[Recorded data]

* * *

One subsystem of SRR9274972.asm1 (Gibbons-Lab/2021_microbiome_course_data), a genome-scale metabolic model of an organism or community that the file does not name: 13 reactions and 11 genes.
The model file names no subsystems; reactions are grouped by the subsystem or pathway that their identifiers have in BiGG, VMH, KEGG or MetaCyc.

1. Phosphoribosylpyrophosphate synthetase, EC 2.7.6.1
   ATP + Alpha-D-Ribose 5-phosphate ⇌ AMP + H+ + 5-Phospho-alpha-D-ribose 1-diphosphate  (cytosol)
   Genes: k141_15_2 or k141_26_79
   MetaNetX MNXR103215

2. ATP phosphoribosyltransferase, EC 2.4.2.17
   ATP + 5-Phospho-alpha-D-ribose 1-diphosphate → Diphosphate + 1-(5-Phosphoribosyl)-ATP  (cytosol)
   Genes: k141_14_187
   Rhea 18473, 18474; KEGG R01071; MetaNetX MNXR96132

3. Phosphoribosyl-ATP pyrophosphatase, EC 3.6.1.31
   H2O + 1-(5-Phosphoribosyl)-ATP → H+ + Diphosphate + 1-(5-Phosphoribosyl)-AMP  (cytosol)
   Genes: k141_14_180 or k141_14_186 or k141_15_256
   Rhea 22828, 22829; KEGG R04035; MetaNetX MNXR103155

4. Phosphoribosyl-AMP cyclohydrolase, EC 3.5.4.19
   H2O + 1-(5-Phosphoribosyl)-AMP → 1-(5-Phosphoribosyl)-5-[(5-phosphoribosylamino)methylideneamino]imidazole-4-carboxamide  (cytosol)
   Genes: k141_14_180 or k141_15_256
   Rhea 20049, 20050; KEGG R04037; MetaNetX MNXR103154

5. 1-(5-phosphoribosyl)-5-[(5-phosphoribosylamino)methylideneamino)imidazole-4-carboxamide isomerase, EC 5.3.1.16
   1-(5-Phosphoribosyl)-5-[(5-phosphoribosylamino)methylideneamino]imidazole-4-carboxamide ⇌ 5-[(5-phospho-1-deoxyribulos-1-ylamino)methylideneamino]-1-(5-phosphoribosyl)imidazole-4-carboxamide  (cytosol)
   Genes: k141_14_179 or k141_15_251
   Rhea 15469, 15470; KEGG R04640; MetaNetX MNXR103169

6. Imidazole-glycerol-3-phosphate synthase, EC 2.4.2.-, 4.1.3.-
   L-Glutamine + 5-[(5-phospho-1-deoxyribulos-1-ylamino)methylideneamino]-1-(5-phosphoribosyl)imidazole-4-carboxamide → 5-Amino-1-(5-Phospho-D-ribosyl)imidazole-4-carboxamide + D-erythro-1-(Imidazol-4-yl)glycerol 3-phosphate + L-Glutamate + H+  (cytosol)
   Genes: k141_14_179 or (k141_14_179 and k141_15_252)
   Rhea 24793, 24794; KEGG R04558; MetaNetX MNXR100811

7. Imidazoleglycerol-phosphate dehydratase, EC 4.2.1.19
   D-erythro-1-(Imidazol-4-yl)glycerol 3-phosphate → H2O + 3-(Imidazol-4-yl)-2-oxopropyl phosphate  (cytosol)
   Genes: k141_15_254
   Rhea 11040, 11041; KEGG R03457; MetaNetX MNXR100813

8. Histidinol-phosphate transaminase, EC 2.6.1.9
   L-Glutamate + 3-(Imidazol-4-yl)-2-oxopropyl phosphate → 2-Oxoglutarate + L-Histidinol phosphate  (cytosol)
   Genes: k141_15_255
   Rhea 23744, 23745; KEGG R03243; MetaNetX MNXR95852

9. Histidinol-phosphatase, EC 3.1.3.15
   H2O + L-Histidinol phosphate → L-Histidinol + Phosphate  (cytosol)
   Genes: k141_15_254
   Rhea 14465, 14466; KEGG R03013; MetaNetX MNXR100642

10. Histidinol dehydrogenase, cytosol, EC 1.1.1.23
   H2O + L-Histidinol + 2 Nicotinamide adenine dinucleotide → 3 H+ + L-Histidine + 2 Nicotinamide adenine dinucleotide - reduced  (cytosol)
   Genes: k141_15_256
   Rhea 20641, 20642; KEGG R01158; MetaNetX MNXR100587

11. Histidinol dehydrogenase, EC 1.1.1.23
   H2O + L-Histidinol + 2 Nicotinamide adenine dinucleotide → 3 H+ + L-Histidine + 2 Nicotinamide adenine dinucleotide - reduced  (cytosol)
   Genes: k141_15_256
   Rhea 20641, 20642; KEGG R01158; MetaNetX MNXR100587

12. Histidinol dehydrogenase step (Histidinal forming)
   L-Histidinol + Nicotinamide adenine dinucleotide ⇌ H+ + L-histidinal + Nicotinamide adenine dinucleotide - reduced  (cytosol)
   Genes: k141_15_256

13. Histidinol dehydrogenase (histidine forming)
   H2O + L-histidinal + Nicotinamide adenine dinucleotide → 2 H+ + L-Histidine + Nicotinamide adenine dinucleotide - reduced  (cytosol)
   Genes: k141_15_256

Subsystem: Histidine metabolism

* * *

* What to work on
Exactly reproduce the lines that run from the line with "9. Histidinol-phosphatase, EC 3.1.3.15" through the last line of the records, inclusive.

* Reply
9. Histidinol-phosphatase, EC 3.1.3.15
   H2O + L-Histidinol phosphate → L-Histidinol + Phosphate  (cytosol)
   Genes: k141_15_254
   Rhea 14465, 14466; KEGG R03013; MetaNetX MNXR100642

10. Histidinol dehydrogenase, cytosol, EC 1.1.1.23
   H2O + L-Histidinol + 2 Nicotinamide adenine dinucleotide → 3 H+ + L-Histidine + 2 Nicotinamide adenine dinucleotide - reduced  (cytosol)
   Genes: k141_15_256
   Rhea 20641, 20642; KEGG R01158; MetaNetX MNXR100587

11. Histidinol dehydrogenase, EC 1.1.1.23
   H2O + L-Histidinol + 2 Nicotinamide adenine dinucleotide → 3 H+ + L-Histidine + 2 Nicotinamide adenine dinucleotide - reduced  (cytosol)
   Genes: k141_15_256
   Rhea 20641, 20642; KEGG R01158; MetaNetX MNXR100587

12. Histidinol dehydrogenase step (Histidinal forming)
   L-Histidinol + Nicotinamide adenine dinucleotide ⇌ H+ + L-histidinal + Nicotinamide adenine dinucleotide - reduced  (cytosol)
   Genes: k141_15_256

13. Histidinol dehydrogenase (histidine forming)
   H2O + L-histidinal + Nicotinamide adenine dinucleotide → 2 H+ + L-Histidine + Nicotinamide adenine dinucleotide - reduced  (cytosol)
   Genes: k141_15_256

Subsystem: Histidine metabolism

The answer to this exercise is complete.